Efficient Tritium Extractor Design Enabled by High-Fidelity Simulation
Tritium is the essential fuel in D-T fusion reactions, which underpin both inertial confinement and magnetic confinement fusion concepts. Given the extremely limited natural supply, in-situ breeding is the only viable pathway to sustain commercial fusion power. Liquid blankets containing ⁶Li, such as molten salts FLiBe and FLiNaK, are particularly promising because they enable both tritium breeding and efficient thermal management. Molten fluoride salts are especially attractive as coolants due to their excellent thermal and neutronic properties, as well as their inherently low tritium solubility. While significant research has been devoted to breeding mechanisms, tritium extraction remains relatively understudied, which creates a critical bottleneck in the D-T fuel cycle.
In this talk, I will present two ongoing efforts to design efficient tritium extractor concepts, i.e., both permeator against vacuum (PAV) and gas-liquid contactor (GLC), using high-fidelity simulations. I will demonstrate that advanced extractor design requires resolving a coupled multidimensional, multiphase transport problem. High-fidelity modeling provides detailed insights into local transport phenomena that are otherwise difficult to probe experimentally. With the added transport physics incorporated into existing CFD tools, we are well-positioned to perform refined parametric studies and optimize extractor geometries to advance tritium management strategies for fusion systems.
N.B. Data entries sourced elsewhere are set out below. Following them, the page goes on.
Gut microbiome atlas model msp_0355: Cysteine and methionine metabolism
Organism: unclassified Bacteroides (metagenomic species pangenome msp_0355)
21 reactions.
The model file names no subsystems; reactions are grouped by the subsystem or pathway that their identifiers have in BiGG, VMH, KEGG or MetaCyc.

reaction | equation | compartment | EC | gene rule | PMID
rxn00423: serine O-acetyltransferase | Acetyl-CoA + L-Serine => CoA + O-Acetyl-L-serine | cytosol | 2.3.1.30 | - | -
rxn00649: O3-Acetyl-L-serine acetate-lyase (adding hydrogen sulfide) | H2S + O-Acetyl-L-serine => Acetate + H+ + L-Cysteine | cytosol | 2.5.1.47, 2.5.1.65, 4.2.99.8 | - | -
rxn00566: L-Cysteine L-homocysteine-lyase (deaminating) | H2O + L-Cysteine => NH3 + Pyruvate + H2S | cytosol | 4.1.99.1, 4.4.1.1, 4.4.1.8 | - | -
rxn01735: L-Cystine Lysteine-lyase (deaminating) | H2O + L-Cystine <=> NH3 + Pyruvate + Thiocysteine | cytosol | 4.4.1.1, 4.4.1.8 | - | -
rxn00952: O-Acetyl-L-homoserine acetate-lyase (adding methanethiol) | H2S + O-Acetyl-L-homoserine => Acetate + H+ + Homocysteine | cytosol | 2.5.1.49, 4.2.99.8, 4.2.99.10 | - | -
rxn00693: 5-Methyltetrahydrofolate:L-homocysteine S-methyltransferase | 5-Methyltetrahydrofolate + Homocysteine => L-Methionine + Tetrahydrofolate | cytosol | 2.1.1.13, 2.1.1.14 | - | -
rxn00126: ATP:L-methione S-adenosyltransferase | H2O + ATP + L-Methionine <=> Phosphate + PPi + S-Adenosyl-L-methionine | cytosol | 2.5.1.6 | - | -
rxn06799: S-Adenosyl-L-methionine:DNA (cytosine-5-)-methyltransferase | S-Adenosyl-L-methionine + DNA cytosine => S-Adenosyl-homocysteine + H+ + DNA 5-methylcytosine | cytosol | 2.1.1.37 | - | -
rxn00143: S-Adenosyl-L-homocysteine homocysteinylribohydrolase | H2O + S-Adenosyl-homocysteine <=> Adenine + S-Ribosylhomocysteine | cytosol | 3.2.2.9 | - | -
rxn01021: Methylthioadenosine methylthioribohydrolase | H2O + 5-Methylthioadenosine <=> Adenine + 5-Methylthio-D-ribose | cytosol | 3.2.2.16, 3.2.2.9 | - | -
rxn03052: 5-Methyltetrahydropteroyltri-L-glutamate:L-homocysteine | 5-Methyltetrahydropteroyltri-L-glutamate + Homocysteine => L-Methionine + Tetrahydropteroyltri-L-glutamate | cytosol | 2.1.1.14 | - | -
rxn00647: L-Cysteine:2-oxoglutarate aminotransferase | 2-Oxoglutarate + L-Cysteine <=> L-Glutamate + Mercaptopyruvate | cytosol | 2.6.1.3, 2.6.1.1 | - | -
rxn01757: L-Cysteate:2-oxoglutarate aminotransferase | 2-Oxoglutarate + L-Cysteate <=> L-Glutamate + 3-Sulfopyruvate | cytosol | 2.6.1.1 | - | -
rxn01906: 3-Sulfino-L-alanine:2-oxoglutarate aminotransferase | L-Glutamate + 3-Sulfinopyruvate => 2-Oxoglutarate + 3-Sulfinoalanine | cytosol | 2.6.1.1 | - | -
rxn04934: (R)-2-hydroxyacid:NAD+ oxidoreductase | NADH + H+ + 3-Sulfopyruvate => NAD + (2R)-3-Sulfolactate | cytosol | 1.1.1.272 | - | -
rxn04935: (R)-2-hydroxyacid:NADP+ oxidoreductase | NADP + (2R)-3-Sulfolactate <=> NADPH + H+ + 3-Sulfopyruvate | cytosol | 1.1.1.272 | - | -
rxn00426: L-Serine hydro-lyase (deaminating) | L-Serine <=> H2O + Dehydroalanine | cytosol | 4.3.1.17 | - | -
rxn01303: Acetyl-CoA:L-homoserine O-acetyltransferase | Acetyl-CoA + L-Homoserine => CoA + O-Acetyl-L-homoserine | cytosol | 2.3.1.31 | - | -
rxn06078: O-Acetyl-L-homoserine acetate-lyase (adding methanethiol) | H2S2O3 + O-Acetyl-L-homoserine + trdrd => Acetate + Sulfite + Homocysteine + trdox | cytosol | 2.5.1.49 | - | -
rxn01304: Succinyl-CoA:L-homoserine O-succinyltransferase | Succinyl-CoA + L-Homoserine => CoA + O-Succinyl-L-homoserine | cytosol | 2.3.1.46 | - | -
rxn06077: L-methionine:oxidized-thioredoxin S-oxidoreductase | L-Methionine S-oxide + trdrd => H2O + L-Methionine + trdox | cytosol | 1.8.4.13, 1.8.4.14 | - | -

Guanyu Su is an Assistant Professor in the Department of Nuclear Engineering at the University of California, Berkeley. He earned his M.S. and Ph.D. in Nuclear Science and Engineering from MIT. At Berkeley, Dr. Su’s research focuses on addressing critical scientific and engineering challenges in nuclear thermal-hydraulics and clean energy systems. His interests span four main areas: (1) heat and mass transfer in high-temperature molten salt technologies, (2) advanced diagnostic tool development for fission and fusion systems, (3) high-temperature thermal storage for advanced energy systems, and (4) applications of machine learning in nuclear reactor simulation, experimentation, and maintenance. He also serves as the faculty lead for the Master of Engineering program in the Nuclear Engineering Department.